二宮瑞希です。いよいよ清澄との試合が始まりますね。
「今日は清澄高校との練習試合だ。昨年の夏大会で全国準優勝を果たした実力を持つ……。心して掛かるように!」
『はいっ!』
「それではオーダーを発表する」
新井さんが発表したオーダーはこちらになります。
1番 ショート 日葵さん
2番 セカンド 陽奈さん
3番 キャッチャー 渡邉さん
4番 センター 新宮寺さん
5番 サード 鍋墨さん
6番 ピッチャー 斎藤さん
7番 ファースト バンガードさん
8番 レフト 香菜さん
9番 ライト 私
1、2年生で固めたオーダーですね。この9人以外は3年生になっています。
「私は出場しても良かったのですか?」
「まぁ後進の育成が主な目的だからな。3年生にはまだ夏がある」
理由そのものは理解出来ますし、私は納得もいきます。ですが試合に出られない事を不満に思う人もいる訳で……。
「ちょっと!なんで私がベンチスタートなのさ!?」
このように大星さんが駄々っ子になってしまっています。
「……おまえは話を聞いてたか?この練習試合は後進の育成が最優先なんだよ。監督もそう言ってたしな」
その後進が9人ギリギリなのは気掛かりですけどね。鍋墨さんが1軍に上がってくれて良かったです。
「あの……。私が代わりましょうか?」
「駄目だ。理由はさっきも言ったし、大星には最上級生として我慢を覚えるべきだ。多少は大人になってもらわないと困る」
鍋墨さんが気遣いで代わろうとしましたが、新井さんがそれを一蹴。正論ですね。
「むぅー!真琴の馬鹿!」
「なんとでも言え。1人の気持ちよりも、大多数の気持ちだ。孤独な王様は徒党を組んだ民衆には勝てない」
これも正論ですね。余程の自身家でも、一致団結したまとまりに屠られる事もよくありますからね。

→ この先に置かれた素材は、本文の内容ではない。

# Endocrine and other factor-regulated calcium reabsorption - Macaca nemestrina (pig-tailed macaque)
KEGG pathway mni04961
Organism: Macaca nemestrina (pig-tailed macaque) (Eukaryotes > Animals > Mammals > Primates)
Class: Organismal Systems > Excretory system

Calcium (Ca2+) is essential for numerous physiological functions including intracellular signalling processes, neuronal excitability, muscle contraction and bone formation. Therefore, its homeostasis is finely maintained through the coordination of intestinal absorption, renal reabsorption, and bone resorption. In kidney, the late part of the distal convoluted tubule (DCT) and the connecting tubule (CNT) are the site of active Ca2+ transport and precisely regulate Ca2+ reabsorption. Following Ca2+ entry through TRPV5, Ca2+ bound to calbindin-D28K diffuses to the basolateral side, where it is extruded into the blood compartment through NCX1 and to a lesser extent PMCA1b. In the urinary compartment, both klotho and tissue kallikrein (TK) increase the apical abundance of TRPV5. In the blood compartment, PTH, 1,25(OH)2D3 and estrogen increase the transcription and protein expression of the luminal Ca2+ channels, calbindins, and the extrusion systems.

Interactions and regulation (reference wiring, genes placed by orthology):
* PTH activates PTH1R.
* PTH1R activates 105470577 [GNAS]/105470579 [GNAS].
* 105470577 [GNAS]/105470579 [GNAS] activates ADCY6/ADCY9.
* ADCY6/ADCY9 activates 3',5'-Cyclic AMP.
* 3',5'-Cyclic AMP activates PRKACB/PRKACG/PRKACA.
* PRKACB/PRKACG/PRKACA activates TRPV5 by phosphorylation.
* Calcitriol binds VDR.
* VDR induces expression of TRPV5, CALB1 and SLC8A1/SLC8A3/SLC8A2.
* Estradiol-17beta binds ESR1.
* ESR1 induces expression of TRPV5, CALB1, ATP2B3 group (ATP2B3, ATP2B2, ATP2B1, ATP2B4) and SLC8A1/SLC8A3/SLC8A2.
* RAB11A binds TRPV5.
* TRPV5 binds RAB11A.
* KL activates ATP1A1 group (ATP1A1, ATP1A3, ATP1A2, ATP1A4, ATP1B4, ATP1B3, ATP1B2, ATP1B1, FXYD2).
* ATP1A1 group indirectly activates SLC8A1/SLC8A3/SLC8A2.
* KLK2/KLK1 activates BDKRB2.
* BDKRB2 activates GNAQ.
* GNAQ activates PLCB3 group (PLCB3, PLCB4, PLCB1, PLCB2).
* PLCB3 group activates Diacylglycerol.
* Diacylglycerol activates PRKCA/PRKCB/PRKCG.
* PRKCA/PRKCB/PRKCG activates TRPV5 by phosphorylation.
* KL activates TRPV5.
* Calcium cation binds CALB1.
* Calcium cation dissociates from CALB1.

Genes:
* KLK2 (105497139): kallikrein-2 isoform X1 [K01325; EC 3.4.21.35]
* KLK1 (105497145): kallikrein-1 [K01325; EC 3.4.21.35]
* DNM1 (105463975): dynamin-1 isoform X1 [K01528; EC 3.6.5.5]
* DNM3 (105484426): dynamin-3 isoform X1 [K01528; EC 3.6.5.5]
* FXYD2 (105476427): sodium/potassium-transporting ATPase subunit gamma isoform X1 [K01538]
* ATP1A1 (105479125): sodium/potassium-transporting ATPase subunit alpha-1 isoform X1 [K01539; EC 7.2.2.13]
* ATP1A3 (105495619): sodium/potassium-transporting ATPase subunit alpha-3 [K01539; EC 7.2.2.13]
* ATP1A2 (105498164): sodium/potassium-transporting ATPase subunit alpha-2 [K01539; EC 7.2.2.13]
* ATP1A4 (105498166): sodium/potassium-transporting ATPase subunit alpha-4 [K01539; EC 7.2.2.13]
* ATP1B4 (105468413): protein ATP1B4 isoform X1 [K01540]
* ATP1B3 (105469989): sodium/potassium-transporting ATPase subunit beta-3 isoform X1 [K01540]
* ATP1B2 (105473682): sodium/potassium-transporting ATPase subunit beta-2 [K01540]
* ATP1B1 (105493025): sodium/potassium-transporting ATPase subunit beta-1 [K01540]
* PRKCA (105469029): protein kinase C alpha type isoform X1 [K02677; EC 2.7.11.13]
* BDKRB2 (105467453): bradykinin receptor B2 [K03916]
* PRKACB (105482741): cAMP-dependent protein kinase catalytic subunit beta isoform X1 [K04345; EC 2.7.11.11]
* PRKACG (105491778): cAMP-dependent protein kinase catalytic subunit gamma [K04345; EC 2.7.11.11]
* PRKACA (105498103): cAMP-dependent protein kinase catalytic subunit alpha isoform X1 [K04345; EC 2.7.11.11]
* PTH1R (105480375): parathyroid hormone/parathyroid hormone-related peptide receptor isoform X1 [K04585]
* 105470577: guanine nucleotide-binding protein G(s) subunit alpha isoforms XLas isoform X1 [K04632]
* 105470579: neuroendocrine secretory protein 55 [K04632]
* GNAQ (105498714): guanine nucleotide-binding protein G(q) subunit alpha [K04634]
* CLTA (105485766): clathrin light chain A isoform X1 [K04644]
* CLTB (105480938): clathrin light chain B isoform X1 [K04645]
* CLTC (105476842): clathrin heavy chain 1 isoform X1 [K04646]
* CLTCL1 (105480735): clathrin heavy chain 2 isoform X1 [K04646]
* TRPV5 (105471195): transient receptor potential cation channel subfamily V member 5 isoform X1 [K04974]
* PTH (105486912): parathyroid hormone [K05261]
* SLC8A1 (105464900): sodium/calcium exchanger 1 isoform X1 [K05849]
* SLC8A3 (105472909): sodium/calcium exchanger 3 isoform X1 [K05849]
* SLC8A2 (105478608): sodium/calcium exchanger 2 isoform X2 [K05849]
* ATP2B3 (105467336): plasma membrane calcium-transporting ATPase 3 isoform X1 [K05850; EC 7.2.2.10]
* ATP2B2 (105477698): plasma membrane calcium-transporting ATPase 2 isoform X1 [K05850; EC 7.2.2.10]
* ATP2B1 (105483759): plasma membrane calcium-transporting ATPase 1 isoform X1 [K05850; EC 7.2.2.10]
* ATP2B4 (105484775): plasma membrane calcium-transporting ATPase 4 isoform X1 [K05850; EC 7.2.2.10]
* PLCB3 (105469511): 1-phosphatidylinositol 4,5-bisphosphate phosphodiesterase beta-3 [K05858; EC 3.1.4.11]
* PLCB4 (105481530): 1-phosphatidylinositol 4,5-bisphosphate phosphodiesterase beta-4 isoform X1 [K05858; EC 3.1.4.11]
* PLCB1 (105481533): 1-phosphatidylinositol 4,5-bisphosphate phosphodiesterase beta-1 isoform X1 [K05858; EC 3.1.4.11]
* PLCB2 (105492354): 1-phosphatidylinositol 4,5-bisphosphate phosphodiesterase beta-2 isoform X1 [K05858; EC 3.1.4.11]
* RAB11A (105488335): ras-related protein Rab-11A [K07904]
* ADCY6 (105492900): adenylate cyclase type 6 [K08046; EC 4.6.1.1]
* ADCY9 (105467851): adenylate cyclase type 9 isoform X1 [K08049; EC 4.6.1.1]
* VDR (105470057): vitamin D3 receptor isoform X1 [K08539]
* ESR1 (105489041): estrogen receptor alpha [K08550]
* AP2A2 (105494175): LOW QUALITY PROTEIN: AP-2 complex subunit alpha-2 [K11824]
* AP2A1 (105497180): AP-2 complex subunit alpha-1 isoform X1 [K11824]
* AP2B1 (105485130): AP-2 complex subunit beta isoform X1 [K11825]
* AP2M1 (105480122): AP-2 complex subunit mu isoform X1 [K11826]
* AP2S1 (105478594): AP-2 complex subunit sigma isoform X1 [K11827]
* KL (105486003): klotho [K14756; EC 3.2.1.31]
* CALB1 (105497281): calbindin [K14757]
* PRKCB (105485029): protein kinase C beta type isoform X1 [K19662; EC 2.7.11.13]
* PRKCG (105497021): protein kinase C gamma type [K19663; EC 2.7.11.13]
* DNM2 (105474181): dynamin-2 isoform X1 [K23484; EC 3.6.5.5]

「真琴のミュミャリャツァオビュビュンピピュプリャプピフンドシン!!」
「うおい!?言って良い事と駄目な事があるぞ!どさくさに紛れて私の黒歴史を叫ぶな!」
久し振りにその呼び名を聞きましたね。ミュミャリャツァオビュビュンピピュプリャプピフンドシンというのはかつての新井さんの黒歴史であり、白糸台を敗北に導いた戦犯としての罰でした。
「ミュミャリャツァオビュビュンピピュプリャプピフンドシン……?」
「新宮寺さんは気にしなくても良いですよ。あれは新井さん自身の問題であり、罰であり、戒めなのですから……」
「は、はい……」
そういえば新宮寺さんの名前も『まこと』と読むのでしたね。漢字こそは真琴と真で違いますが、口ではわかりません。新宮寺さんにとってはとばっちりですね。
(それよりも清澄のオーダーですね)
まずは捕手に宮永さん、セカンドに鏑木さん、ショートに刀条さん、センターに片岡さんと、センターラインに守備を固めています。三森3姉妹を彷彿させる布陣ですね。
(そして投手は夢乃……となっていますね。私がデータで得ている夢乃さんで間違いなければ、中学軟式で野球をやっていました)
そしてその夢乃さんで間違いなければ……この試合、色々と面白いものが見られそうですね。